▶ **Instructions for the task**:
Work through the data line by line, gathering every line that has the word "synthase".

Recorded data

18. 3-hydroxyacyl-[acyl-carrier-protein] dehydratase (n-C12:0), EC 4.2.1.59
   (R)-3-Hydroxydodecanoyl-[acyl-carrier protein] → H2O + Trans-Dodec-2-enoyl-[acyl-carrier protein]  (cytosol)
   Genes: WP_008943071.1 or WP_008944708.1

19. Enoyl-[acyl-carrier-protein] reductase (NADH) (n-C12:0), EC 2.3.1.-
   H+ + NADH + Trans-Dodec-2-enoyl-[acyl-carrier protein] → Dodecanoyl-ACP (n-C12:0ACP) + NAD+  (cytosol)
   Genes: WP_008942726.1 or WP_008945506.1

20. 3-oxoacyl-[acyl-carrier-protein] synthase (n-C14:0), EC 2.3.1.86
   Dodecanoyl-ACP (n-C12:0ACP) + H+ + Malonyl-[acyl-carrier protein] → 3-Oxotetradecanoyl-[acyl-carrier protein] + Acyl carrier protein + CO2  (cytosol)
   Genes: WP_008943070.1 or WP_008943444.1 or WP_008943606.1

21. 3-oxoacyl-[acyl-carrier-protein] reductase (n-C14:0), EC 2.3.1.86
   3-Oxotetradecanoyl-[acyl-carrier protein] + H+ + NADPH ⇌ (R)-3-Hydroxytetradecanoyl-[acyl-carrier protein] + NADP+  (cytosol)
   Genes: WP_008942718.1 or WP_008942876.1 or WP_008943338.1 or WP_008943442.1 or WP_008944353.1 or WP_008945829.1

22. 3-hydroxyacyl-[acyl-carrier-protein] dehydratase (n-C14:0), EC 4.2.1.59
   (R)-3-Hydroxytetradecanoyl-[acyl-carrier protein] → H2O + Trans-Tetradec-2-enoyl-[acyl-carrier protein]  (cytosol)
   Genes: WP_008943071.1 or WP_008944708.1

23. Enoyl-[acyl-carrier-protein] reductase (NADH) (n-C14:0), EC 2.3.1.-
   H+ + NADH + Trans-Tetradec-2-enoyl-[acyl-carrier protein] → Myristoyl-ACP (n-C14:0ACP) + NAD+  (cytosol)
   Genes: WP_008942726.1 or WP_008945506.1

24. 3-oxoacyl-[acyl-carrier-protein] synthase (n-C16:0), EC 2.3.1.86
   H+ + Malonyl-[acyl-carrier protein] + Myristoyl-ACP (n-C14:0ACP) → 3-Oxohexadecanoyl-[acyl-carrier protein] + Acyl carrier protein + CO2  (cytosol)
   Genes: WP_008943070.1 or WP_008943444.1 or WP_008943606.1

25. 3-oxoacyl-[acyl-carrier-protein] reductase (n-C16:0), EC 2.3.1.86
   3-Oxohexadecanoyl-[acyl-carrier protein] + H+ + NADPH ⇌ R-3-hydroxypalmitoyl-[acyl-carrier protein] + NADP+  (cytosol)
   Genes: WP_008942718.1 or WP_008942876.1 or WP_008943338.1 or WP_008943442.1 or WP_008944353.1 or WP_008945829.1

26. 3-hydroxyacyl-[acyl-carrier-protein] dehydratase (n-C16:0), EC 4.2.1.59
   R-3-hydroxypalmitoyl-[acyl-carrier protein] → H2O + Trans-Hexadec-2-enoyl-[acyl-carrier protein]  (cytosol)
   Genes: WP_008943071.1 or WP_008944708.1

27. Enoyl-[acyl-carrier-protein] reductase (NADH) (n-C16:0), EC 1.3.1.9
   H+ + NADH + Trans-Hexadec-2-enoyl-[acyl-carrier protein] → NAD+ + Palmitoyl-ACP (n-C16:0ACP)  (cytosol)
   Genes: WP_008942726.1 or WP_008945506.1

28. 3-oxoacyl-[acyl-carrier-protein] synthase (n-C18:0), EC 2.3.1.41
   H+ + Malonyl-[acyl-carrier protein] + Palmitoyl-ACP (n-C16:0ACP) → 3-Oxooctadecanoyl-[acyl-carrier protein] + Acyl carrier protein + CO2  (cytosol)
   Genes: WP_008943070.1 or WP_008943444.1 or WP_008943606.1

29. 3-oxoacyl-[acyl-carrier-protein] reductase (n-C18:0), EC 1.1.1.100
   3-Oxooctadecanoyl-[acyl-carrier protein] + H+ + NADPH ⇌ (R)-3-Hydroxyoctadecanoyl-[acyl-carrier protein] + NADP+  (cytosol)
   Genes: WP_008942718.1 or WP_008942876.1 or WP_008943338.1 or WP_008943442.1 or WP_008944353.1 or WP_008945829.1

30. 3-hydroxyacyl-[acyl-carrier-protein] dehydratase (n-C18:0), EC 4.2.1.61
   (R)-3-Hydroxyoctadecanoyl-[acyl-carrier protein] → H2O + Trans-octadec-2-enoyl-[acyl-carrier protein]  (cytosol)
   Genes: WP_008943071.1 or WP_008944708.1

31. Enoyl-[acyl-carrier-protein] reductase (NADH) (n-C18:0), EC 1.3.1.9
   H+ + NADH + Trans-octadec-2-enoyl-[acyl-carrier protein] → NAD+ + Octadecanoyl-ACP (n-C18:0ACP)  (cytosol)
   Genes: WP_008942726.1 or WP_008945506.1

▶ **Exercise solution**:
20. 3-oxoacyl-[acyl-carrier-protein] synthase (n-C14:0), EC 2.3.1.86
24. 3-oxoacyl-[acyl-carrier-protein] synthase (n-C16:0), EC 2.3.1.86
28. 3-oxoacyl-[acyl-carrier-protein] synthase (n-C18:0), EC 2.3.1.41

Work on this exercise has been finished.